▶ Work instructions
Search the material for the word "morphogenetic" and copy every line in which it occurs.

▶ Raw data

================================

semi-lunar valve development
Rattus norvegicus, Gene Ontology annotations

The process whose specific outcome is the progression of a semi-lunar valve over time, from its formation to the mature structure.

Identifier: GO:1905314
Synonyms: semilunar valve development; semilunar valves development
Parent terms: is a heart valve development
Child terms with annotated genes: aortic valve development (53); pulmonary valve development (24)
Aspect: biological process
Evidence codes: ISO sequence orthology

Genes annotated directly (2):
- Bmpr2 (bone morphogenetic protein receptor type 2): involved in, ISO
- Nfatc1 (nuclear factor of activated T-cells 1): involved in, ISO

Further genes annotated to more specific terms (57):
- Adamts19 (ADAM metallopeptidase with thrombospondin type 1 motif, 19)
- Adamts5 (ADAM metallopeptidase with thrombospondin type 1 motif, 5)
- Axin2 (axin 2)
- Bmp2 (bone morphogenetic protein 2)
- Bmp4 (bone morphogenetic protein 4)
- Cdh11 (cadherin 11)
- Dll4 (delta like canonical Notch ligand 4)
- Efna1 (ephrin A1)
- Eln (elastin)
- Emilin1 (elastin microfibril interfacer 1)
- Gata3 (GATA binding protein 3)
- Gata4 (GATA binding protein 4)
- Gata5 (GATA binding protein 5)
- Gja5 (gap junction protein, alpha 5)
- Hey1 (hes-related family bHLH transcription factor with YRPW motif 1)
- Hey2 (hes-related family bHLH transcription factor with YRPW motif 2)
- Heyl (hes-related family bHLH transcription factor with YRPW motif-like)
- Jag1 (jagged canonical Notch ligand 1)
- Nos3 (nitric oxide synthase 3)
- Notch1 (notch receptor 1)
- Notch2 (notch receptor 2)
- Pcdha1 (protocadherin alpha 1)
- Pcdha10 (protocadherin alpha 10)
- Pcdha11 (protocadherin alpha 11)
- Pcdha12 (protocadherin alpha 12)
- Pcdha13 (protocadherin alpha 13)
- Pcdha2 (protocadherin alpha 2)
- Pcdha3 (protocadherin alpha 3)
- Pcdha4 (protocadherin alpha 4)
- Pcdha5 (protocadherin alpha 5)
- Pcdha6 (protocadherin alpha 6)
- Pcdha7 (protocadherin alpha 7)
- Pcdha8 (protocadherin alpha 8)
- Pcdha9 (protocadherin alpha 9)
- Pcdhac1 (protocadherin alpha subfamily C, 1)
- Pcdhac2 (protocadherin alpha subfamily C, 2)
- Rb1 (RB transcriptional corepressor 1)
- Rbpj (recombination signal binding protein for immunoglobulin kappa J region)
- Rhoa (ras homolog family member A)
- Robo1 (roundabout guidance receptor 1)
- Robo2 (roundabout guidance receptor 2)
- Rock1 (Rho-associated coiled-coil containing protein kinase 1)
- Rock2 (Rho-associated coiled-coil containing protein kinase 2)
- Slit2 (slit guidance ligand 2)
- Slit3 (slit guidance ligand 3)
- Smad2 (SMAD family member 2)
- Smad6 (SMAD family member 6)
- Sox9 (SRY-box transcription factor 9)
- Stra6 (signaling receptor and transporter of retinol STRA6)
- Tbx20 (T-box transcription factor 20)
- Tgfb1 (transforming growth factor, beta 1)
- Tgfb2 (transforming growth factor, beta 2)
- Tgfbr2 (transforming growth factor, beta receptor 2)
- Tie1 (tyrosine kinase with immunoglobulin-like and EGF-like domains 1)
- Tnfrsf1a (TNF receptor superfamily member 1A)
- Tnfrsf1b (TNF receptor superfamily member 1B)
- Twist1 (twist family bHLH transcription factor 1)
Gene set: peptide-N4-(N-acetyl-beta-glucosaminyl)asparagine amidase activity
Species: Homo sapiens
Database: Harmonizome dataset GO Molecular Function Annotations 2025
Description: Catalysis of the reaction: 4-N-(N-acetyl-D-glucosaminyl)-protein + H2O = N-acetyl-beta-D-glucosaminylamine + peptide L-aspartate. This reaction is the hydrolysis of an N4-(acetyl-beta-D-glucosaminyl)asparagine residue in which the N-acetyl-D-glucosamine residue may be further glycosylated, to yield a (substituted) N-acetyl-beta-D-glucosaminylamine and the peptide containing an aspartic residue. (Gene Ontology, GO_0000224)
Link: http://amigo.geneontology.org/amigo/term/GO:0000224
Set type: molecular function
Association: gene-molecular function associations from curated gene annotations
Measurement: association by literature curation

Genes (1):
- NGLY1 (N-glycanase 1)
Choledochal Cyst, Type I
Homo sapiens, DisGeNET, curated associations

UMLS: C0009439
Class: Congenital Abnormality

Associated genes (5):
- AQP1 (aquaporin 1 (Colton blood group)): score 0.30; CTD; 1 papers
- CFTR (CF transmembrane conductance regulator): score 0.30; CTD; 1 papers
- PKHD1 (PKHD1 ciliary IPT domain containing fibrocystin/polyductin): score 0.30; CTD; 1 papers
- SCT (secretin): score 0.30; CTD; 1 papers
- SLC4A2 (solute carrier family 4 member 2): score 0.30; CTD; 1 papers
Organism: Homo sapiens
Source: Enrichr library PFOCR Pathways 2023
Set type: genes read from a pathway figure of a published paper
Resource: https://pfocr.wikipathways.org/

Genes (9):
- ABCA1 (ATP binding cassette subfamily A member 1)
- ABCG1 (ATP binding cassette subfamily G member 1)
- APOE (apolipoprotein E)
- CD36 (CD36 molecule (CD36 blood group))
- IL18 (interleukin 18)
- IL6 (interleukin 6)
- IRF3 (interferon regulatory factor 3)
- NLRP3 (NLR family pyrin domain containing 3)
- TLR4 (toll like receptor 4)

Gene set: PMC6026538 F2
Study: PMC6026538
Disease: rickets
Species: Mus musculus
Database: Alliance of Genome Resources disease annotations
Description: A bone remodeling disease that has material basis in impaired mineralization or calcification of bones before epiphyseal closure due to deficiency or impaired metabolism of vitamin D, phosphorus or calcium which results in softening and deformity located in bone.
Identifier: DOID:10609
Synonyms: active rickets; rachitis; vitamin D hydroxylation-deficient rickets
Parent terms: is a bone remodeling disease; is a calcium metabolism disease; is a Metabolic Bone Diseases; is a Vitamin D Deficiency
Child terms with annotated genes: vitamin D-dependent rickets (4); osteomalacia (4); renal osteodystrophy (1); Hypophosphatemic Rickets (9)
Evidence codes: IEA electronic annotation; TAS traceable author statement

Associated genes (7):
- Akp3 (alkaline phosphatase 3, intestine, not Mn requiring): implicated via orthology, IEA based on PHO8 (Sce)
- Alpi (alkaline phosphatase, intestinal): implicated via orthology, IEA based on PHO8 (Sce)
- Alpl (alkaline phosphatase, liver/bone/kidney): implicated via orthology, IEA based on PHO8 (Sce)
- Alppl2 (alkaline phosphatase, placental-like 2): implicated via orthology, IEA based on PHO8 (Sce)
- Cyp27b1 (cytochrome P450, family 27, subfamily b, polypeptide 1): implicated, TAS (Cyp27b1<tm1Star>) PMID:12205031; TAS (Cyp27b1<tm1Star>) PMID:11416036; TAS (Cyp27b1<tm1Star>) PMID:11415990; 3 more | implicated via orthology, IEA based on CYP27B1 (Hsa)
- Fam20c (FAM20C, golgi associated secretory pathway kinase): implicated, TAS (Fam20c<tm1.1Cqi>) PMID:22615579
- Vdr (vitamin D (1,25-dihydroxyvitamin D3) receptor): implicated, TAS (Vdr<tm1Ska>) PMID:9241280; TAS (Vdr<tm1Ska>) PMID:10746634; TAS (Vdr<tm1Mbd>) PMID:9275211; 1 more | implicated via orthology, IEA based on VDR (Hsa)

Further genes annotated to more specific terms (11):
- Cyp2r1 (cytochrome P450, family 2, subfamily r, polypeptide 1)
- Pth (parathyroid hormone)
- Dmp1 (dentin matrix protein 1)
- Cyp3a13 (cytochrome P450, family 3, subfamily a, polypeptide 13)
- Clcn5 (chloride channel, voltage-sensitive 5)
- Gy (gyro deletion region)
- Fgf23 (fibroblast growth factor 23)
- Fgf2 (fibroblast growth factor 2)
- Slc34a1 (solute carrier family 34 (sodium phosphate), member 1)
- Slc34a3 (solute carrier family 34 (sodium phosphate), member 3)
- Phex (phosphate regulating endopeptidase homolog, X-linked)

================================

▶ Output
- Bmpr2 (bone morphogenetic protein receptor type 2): involved in, ISO
- Bmp2 (bone morphogenetic protein 2)
- Bmp4 (bone morphogenetic protein 4)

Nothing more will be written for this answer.